Healthcare in The Netherlands is widely seen as a benchmark for many scholars. Though it is expensive, it combines mandatory coverage with the choice of private insurance coverage. Sounds of interest, though the devil is in the details.
This article explains the main issues surrounding such model:
The Dutch history of voluntary private health insurance shows both the strengths and weaknesses of public–private health insurance systems, especially in the context of a rising demand for (universal) access to health care. As we have explained, social and private health insurance are based on two divergent logics of different institutional orders (the market and the state).
The Dutch case strongly  suggests that universal access can only be achieved in a competitive individual private health insurance market if this market is effectively regulated.

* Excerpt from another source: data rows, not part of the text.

Organism: Cupriavidus nantongensis. Proteins placed by automatic annotation (unreviewed entries).

Sub-pathway: isocitrate from oxaloacetate
Step 1 of 2: citrate synthase (unknown stereospecificity) (EC 2.3.3.16); citrate (Si)-synthase (EC 2.3.3.1). Genes: gltA (A2G96_16370, A0A142JM75)
  oxaloacetate + acetyl-CoA + H2O = citrate + CoA + H(+) [RHEA:16845]
Step 1 of 2: citrate synthase (unknown stereospecificity) (EC 2.3.3.16); citrate (Si)-synthase (EC 2.3.3.1); 2-methylcitrate synthase (EC 2.3.3.5). Genes: A2G96_12245 (A0A142JK30), A2G96_16415 (A0A142JQJ6)
  oxaloacetate + acetyl-CoA + H2O = citrate + CoA + H(+) [RHEA:16845]
  propanoyl-CoA + oxaloacetate + H2O = (2S,3S)-2-methylcitrate + CoA + H(+) [RHEA:23780]
Step 2 of 2: aconitate hydratase (EC 4.2.1.3); 2-methylisocitrate dehydratase (EC 4.2.1.99). Genes: acnA (A2G96_16425, A0A142JM84), A2G96_22870 (A0A142JRH3)
  citrate = D-threo-isocitrate [RHEA:10336]
  (2S,3R)-3-hydroxybutane-1,2,3-tricarboxylate = 2-methyl-cis-aconitate + H2O [RHEA:17941]

Sub-pathway: succinate from succinyl-CoA (ligase route)
Step 1 of 1: succinate--CoA ligase (ADP-forming) (EC 6.2.1.5); succinate--CoA ligase (GDP-forming) (EC 6.2.1.4). Genes: sucC (A2G96_03900, A0A142JFU0), sucD (A2G96_03905, A0A142JFU1)
  succinate + ATP + CoA = succinyl-CoA + ADP + phosphate [RHEA:17661]
  GTP + succinate + CoA = succinyl-CoA + GDP + phosphate [RHEA:22120]

Sub-pathway: fumarate from succinate (eukaryal route)
Step 1 of 1: succinate dehydrogenase (EC 1.3.5.1). Genes: A2G96_16385 (A0A142JM78)
  a quinone + succinate = fumarate + a quinol [RHEA:40523]

Sub-pathway: (S)-malate from fumarate
Step 1 of 1: fumarate hydratase (EC 4.2.1.2). Genes: fumC (A2G96_31585, A0A142JVZ7)
  (S)-malate = fumarate + H2O [RHEA:12460]

Not placed at a step:
Other members. Genes: A2G96_04610 (A0A142JG64), A2G96_16390 (A0A142JM79), A2G96_22080 (A0A142JR24), A2G96_29235 (A0A142JUS1), A2G96_30575 (A0A142JVG0)

Pathway: tricarboxylic acid cycle (carbohydrate metabolism) in Cupriavidus nantongensis.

The tension between adverse selection and universal access that had vexed the Dutch private health insurance industry throughout its existence was resolved by combining elements from both the insurance logic and the welfare state logic: i.e. an individual mandate, guaranteed issue, community-rated premiums, income-related subsidies and a sophisticated risk equalization scheme .
Achieving universal access in a competitive private health insurance market is institutionally complex and requires broad political and societal support.
Therefore, unless there is a smart regulator, forget it...

PS. Spanish embroglio at Marginal revolution.

PS. How is Obamacare doing?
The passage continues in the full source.